SOURCE RECORDS:
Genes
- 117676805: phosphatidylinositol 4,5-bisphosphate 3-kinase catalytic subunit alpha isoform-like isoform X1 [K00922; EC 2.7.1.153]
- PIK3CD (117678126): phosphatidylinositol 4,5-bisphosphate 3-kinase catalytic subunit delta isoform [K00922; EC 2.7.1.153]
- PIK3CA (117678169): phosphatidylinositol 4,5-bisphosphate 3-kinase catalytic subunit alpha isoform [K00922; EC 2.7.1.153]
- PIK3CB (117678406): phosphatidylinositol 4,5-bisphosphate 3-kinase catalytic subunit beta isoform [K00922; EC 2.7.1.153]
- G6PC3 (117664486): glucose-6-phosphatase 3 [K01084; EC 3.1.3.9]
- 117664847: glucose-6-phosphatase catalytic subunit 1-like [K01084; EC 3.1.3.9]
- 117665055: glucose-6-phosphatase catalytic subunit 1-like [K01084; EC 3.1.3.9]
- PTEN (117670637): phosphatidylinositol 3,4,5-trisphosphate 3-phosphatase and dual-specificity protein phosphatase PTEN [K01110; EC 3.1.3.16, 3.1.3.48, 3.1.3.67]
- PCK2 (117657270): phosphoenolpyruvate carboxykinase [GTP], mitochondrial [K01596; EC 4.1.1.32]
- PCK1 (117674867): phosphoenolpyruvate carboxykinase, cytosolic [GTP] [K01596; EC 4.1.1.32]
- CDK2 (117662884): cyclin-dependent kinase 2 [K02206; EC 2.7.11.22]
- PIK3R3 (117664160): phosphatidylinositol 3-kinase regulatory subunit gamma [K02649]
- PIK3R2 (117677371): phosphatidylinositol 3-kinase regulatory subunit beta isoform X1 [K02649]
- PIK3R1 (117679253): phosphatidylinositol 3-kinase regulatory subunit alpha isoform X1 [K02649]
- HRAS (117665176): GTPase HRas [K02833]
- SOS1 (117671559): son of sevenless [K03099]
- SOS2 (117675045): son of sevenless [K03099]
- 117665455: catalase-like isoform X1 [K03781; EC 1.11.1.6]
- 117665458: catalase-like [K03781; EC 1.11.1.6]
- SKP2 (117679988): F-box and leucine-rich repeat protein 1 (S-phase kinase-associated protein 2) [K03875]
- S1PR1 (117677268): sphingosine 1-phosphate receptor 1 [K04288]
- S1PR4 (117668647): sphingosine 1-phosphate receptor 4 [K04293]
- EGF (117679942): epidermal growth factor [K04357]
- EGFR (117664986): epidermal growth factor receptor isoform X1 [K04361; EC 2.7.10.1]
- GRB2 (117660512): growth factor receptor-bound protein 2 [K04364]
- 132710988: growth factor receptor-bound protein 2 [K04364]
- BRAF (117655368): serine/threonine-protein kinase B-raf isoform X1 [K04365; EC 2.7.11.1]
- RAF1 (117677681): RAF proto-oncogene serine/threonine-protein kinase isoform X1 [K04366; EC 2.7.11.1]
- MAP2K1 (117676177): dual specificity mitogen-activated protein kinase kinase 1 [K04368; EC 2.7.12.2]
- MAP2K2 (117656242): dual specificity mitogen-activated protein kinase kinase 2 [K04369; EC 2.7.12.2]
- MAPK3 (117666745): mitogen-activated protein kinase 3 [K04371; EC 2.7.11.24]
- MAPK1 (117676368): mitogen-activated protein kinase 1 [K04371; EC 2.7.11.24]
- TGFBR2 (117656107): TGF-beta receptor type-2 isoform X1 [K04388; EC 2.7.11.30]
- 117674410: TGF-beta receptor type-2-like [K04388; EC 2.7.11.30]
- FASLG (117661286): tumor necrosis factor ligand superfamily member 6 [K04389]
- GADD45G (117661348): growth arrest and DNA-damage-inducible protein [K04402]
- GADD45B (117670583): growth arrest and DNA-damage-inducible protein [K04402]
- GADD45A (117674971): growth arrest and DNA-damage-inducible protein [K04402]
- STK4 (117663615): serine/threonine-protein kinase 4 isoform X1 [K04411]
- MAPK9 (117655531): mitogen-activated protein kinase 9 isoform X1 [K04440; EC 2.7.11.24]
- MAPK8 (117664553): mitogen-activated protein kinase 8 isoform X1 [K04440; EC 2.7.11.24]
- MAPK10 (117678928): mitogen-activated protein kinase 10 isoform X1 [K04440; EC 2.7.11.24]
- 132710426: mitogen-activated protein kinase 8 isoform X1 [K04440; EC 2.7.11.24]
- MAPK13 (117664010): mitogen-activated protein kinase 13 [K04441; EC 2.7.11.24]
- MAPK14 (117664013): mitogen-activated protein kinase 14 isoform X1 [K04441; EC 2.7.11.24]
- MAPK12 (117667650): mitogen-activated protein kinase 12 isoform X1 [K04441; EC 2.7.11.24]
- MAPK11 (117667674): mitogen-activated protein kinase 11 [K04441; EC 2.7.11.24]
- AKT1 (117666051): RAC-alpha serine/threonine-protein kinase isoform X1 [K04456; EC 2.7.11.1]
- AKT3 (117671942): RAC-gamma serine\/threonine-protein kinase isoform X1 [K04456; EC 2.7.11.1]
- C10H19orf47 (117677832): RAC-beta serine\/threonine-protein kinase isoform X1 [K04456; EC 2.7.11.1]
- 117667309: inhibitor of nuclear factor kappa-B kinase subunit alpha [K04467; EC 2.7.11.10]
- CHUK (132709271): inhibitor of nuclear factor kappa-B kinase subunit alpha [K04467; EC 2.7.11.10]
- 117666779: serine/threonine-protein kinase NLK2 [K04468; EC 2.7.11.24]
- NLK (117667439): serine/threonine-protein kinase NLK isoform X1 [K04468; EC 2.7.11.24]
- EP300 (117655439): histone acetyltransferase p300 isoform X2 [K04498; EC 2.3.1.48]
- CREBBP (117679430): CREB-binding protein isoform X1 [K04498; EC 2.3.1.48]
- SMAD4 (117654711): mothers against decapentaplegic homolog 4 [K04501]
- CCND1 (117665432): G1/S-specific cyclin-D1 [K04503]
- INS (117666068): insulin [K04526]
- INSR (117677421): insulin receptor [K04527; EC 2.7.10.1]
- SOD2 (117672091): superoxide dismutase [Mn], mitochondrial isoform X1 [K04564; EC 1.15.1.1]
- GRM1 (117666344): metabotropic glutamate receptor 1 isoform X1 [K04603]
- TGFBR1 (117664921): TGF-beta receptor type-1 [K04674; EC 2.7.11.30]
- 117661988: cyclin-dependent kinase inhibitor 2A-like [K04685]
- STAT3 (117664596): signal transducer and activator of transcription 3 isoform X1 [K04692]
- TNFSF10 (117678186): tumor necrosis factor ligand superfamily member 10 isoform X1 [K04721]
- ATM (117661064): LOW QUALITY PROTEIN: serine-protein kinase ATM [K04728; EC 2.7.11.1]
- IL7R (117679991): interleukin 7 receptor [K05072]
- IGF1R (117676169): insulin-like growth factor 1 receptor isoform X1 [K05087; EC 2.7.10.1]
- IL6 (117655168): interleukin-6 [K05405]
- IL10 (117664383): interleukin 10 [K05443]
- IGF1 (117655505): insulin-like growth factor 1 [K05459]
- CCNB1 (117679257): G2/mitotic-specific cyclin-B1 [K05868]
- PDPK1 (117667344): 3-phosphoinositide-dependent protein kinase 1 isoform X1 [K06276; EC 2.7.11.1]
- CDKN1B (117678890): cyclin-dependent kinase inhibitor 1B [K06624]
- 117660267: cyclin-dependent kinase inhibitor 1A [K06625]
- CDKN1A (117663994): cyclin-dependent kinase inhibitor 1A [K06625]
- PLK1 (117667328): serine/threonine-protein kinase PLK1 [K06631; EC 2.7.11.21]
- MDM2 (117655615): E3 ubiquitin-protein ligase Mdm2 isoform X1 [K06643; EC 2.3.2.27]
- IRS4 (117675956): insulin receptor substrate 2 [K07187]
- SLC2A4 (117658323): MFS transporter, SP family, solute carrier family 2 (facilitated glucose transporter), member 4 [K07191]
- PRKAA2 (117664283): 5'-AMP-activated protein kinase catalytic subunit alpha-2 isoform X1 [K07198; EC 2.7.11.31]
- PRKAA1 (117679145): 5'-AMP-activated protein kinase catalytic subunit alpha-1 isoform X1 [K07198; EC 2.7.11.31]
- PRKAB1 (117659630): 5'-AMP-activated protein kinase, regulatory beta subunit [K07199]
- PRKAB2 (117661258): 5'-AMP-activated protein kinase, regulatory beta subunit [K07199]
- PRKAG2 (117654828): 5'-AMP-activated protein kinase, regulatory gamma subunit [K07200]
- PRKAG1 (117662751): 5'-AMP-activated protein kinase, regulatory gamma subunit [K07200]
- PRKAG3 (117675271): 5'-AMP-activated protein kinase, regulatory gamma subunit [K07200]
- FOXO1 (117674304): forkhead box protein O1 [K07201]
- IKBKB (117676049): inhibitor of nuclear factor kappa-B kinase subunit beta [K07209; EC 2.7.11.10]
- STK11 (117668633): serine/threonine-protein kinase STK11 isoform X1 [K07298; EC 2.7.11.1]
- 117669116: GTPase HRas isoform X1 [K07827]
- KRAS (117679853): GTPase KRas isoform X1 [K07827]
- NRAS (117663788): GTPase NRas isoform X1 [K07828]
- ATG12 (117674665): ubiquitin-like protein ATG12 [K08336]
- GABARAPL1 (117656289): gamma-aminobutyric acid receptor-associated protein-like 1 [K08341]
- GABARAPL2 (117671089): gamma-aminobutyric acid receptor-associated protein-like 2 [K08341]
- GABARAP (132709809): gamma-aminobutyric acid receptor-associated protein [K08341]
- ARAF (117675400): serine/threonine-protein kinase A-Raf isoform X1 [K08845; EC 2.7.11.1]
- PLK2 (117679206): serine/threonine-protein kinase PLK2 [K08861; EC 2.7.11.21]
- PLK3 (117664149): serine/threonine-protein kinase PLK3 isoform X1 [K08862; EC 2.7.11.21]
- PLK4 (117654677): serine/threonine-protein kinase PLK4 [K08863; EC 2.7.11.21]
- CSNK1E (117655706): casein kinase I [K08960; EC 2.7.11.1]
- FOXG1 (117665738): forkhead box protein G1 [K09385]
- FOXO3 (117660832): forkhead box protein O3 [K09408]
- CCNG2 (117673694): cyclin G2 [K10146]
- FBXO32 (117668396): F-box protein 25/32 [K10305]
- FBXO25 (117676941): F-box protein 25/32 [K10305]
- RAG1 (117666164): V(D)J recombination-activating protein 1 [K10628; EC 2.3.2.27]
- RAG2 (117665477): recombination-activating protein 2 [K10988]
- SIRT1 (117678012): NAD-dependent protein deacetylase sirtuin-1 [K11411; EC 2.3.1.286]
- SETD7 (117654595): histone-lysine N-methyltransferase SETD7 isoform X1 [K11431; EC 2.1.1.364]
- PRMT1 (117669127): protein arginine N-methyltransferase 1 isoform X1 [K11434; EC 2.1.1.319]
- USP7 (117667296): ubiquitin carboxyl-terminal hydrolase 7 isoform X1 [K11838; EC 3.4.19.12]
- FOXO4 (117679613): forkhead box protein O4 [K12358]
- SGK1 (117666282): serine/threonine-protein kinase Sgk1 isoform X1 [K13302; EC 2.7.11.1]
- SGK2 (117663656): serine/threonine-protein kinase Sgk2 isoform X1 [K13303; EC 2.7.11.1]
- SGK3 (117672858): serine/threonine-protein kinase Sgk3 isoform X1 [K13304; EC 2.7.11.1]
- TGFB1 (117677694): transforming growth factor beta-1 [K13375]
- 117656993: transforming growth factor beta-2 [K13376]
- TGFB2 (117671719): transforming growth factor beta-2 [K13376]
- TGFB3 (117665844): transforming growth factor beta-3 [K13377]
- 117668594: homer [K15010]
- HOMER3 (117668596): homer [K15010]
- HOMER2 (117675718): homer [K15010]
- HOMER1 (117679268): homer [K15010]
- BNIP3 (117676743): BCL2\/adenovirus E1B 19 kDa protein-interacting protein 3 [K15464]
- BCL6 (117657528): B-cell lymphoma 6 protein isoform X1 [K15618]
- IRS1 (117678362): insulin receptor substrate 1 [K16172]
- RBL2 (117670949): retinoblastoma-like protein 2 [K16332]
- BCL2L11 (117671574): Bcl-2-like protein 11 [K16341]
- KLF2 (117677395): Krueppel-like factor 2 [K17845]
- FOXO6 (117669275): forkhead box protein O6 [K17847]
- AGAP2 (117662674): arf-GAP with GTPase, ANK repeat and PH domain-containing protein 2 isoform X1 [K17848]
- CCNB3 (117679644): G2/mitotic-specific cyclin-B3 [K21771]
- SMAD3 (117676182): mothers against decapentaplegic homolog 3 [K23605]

WHAT IS BEING ASKED: Wherever a line in the data above contains the word "mitochondrial", copy that line.

ANSWER SECTION:
- PCK2 (117657270): phosphoenolpyruvate carboxykinase [GTP], mitochondrial [K01596; EC 4.1.1.32]
- SOD2 (117672091): superoxide dismutase [Mn], mitochondrial isoform X1 [K04564; EC 1.15.1.1]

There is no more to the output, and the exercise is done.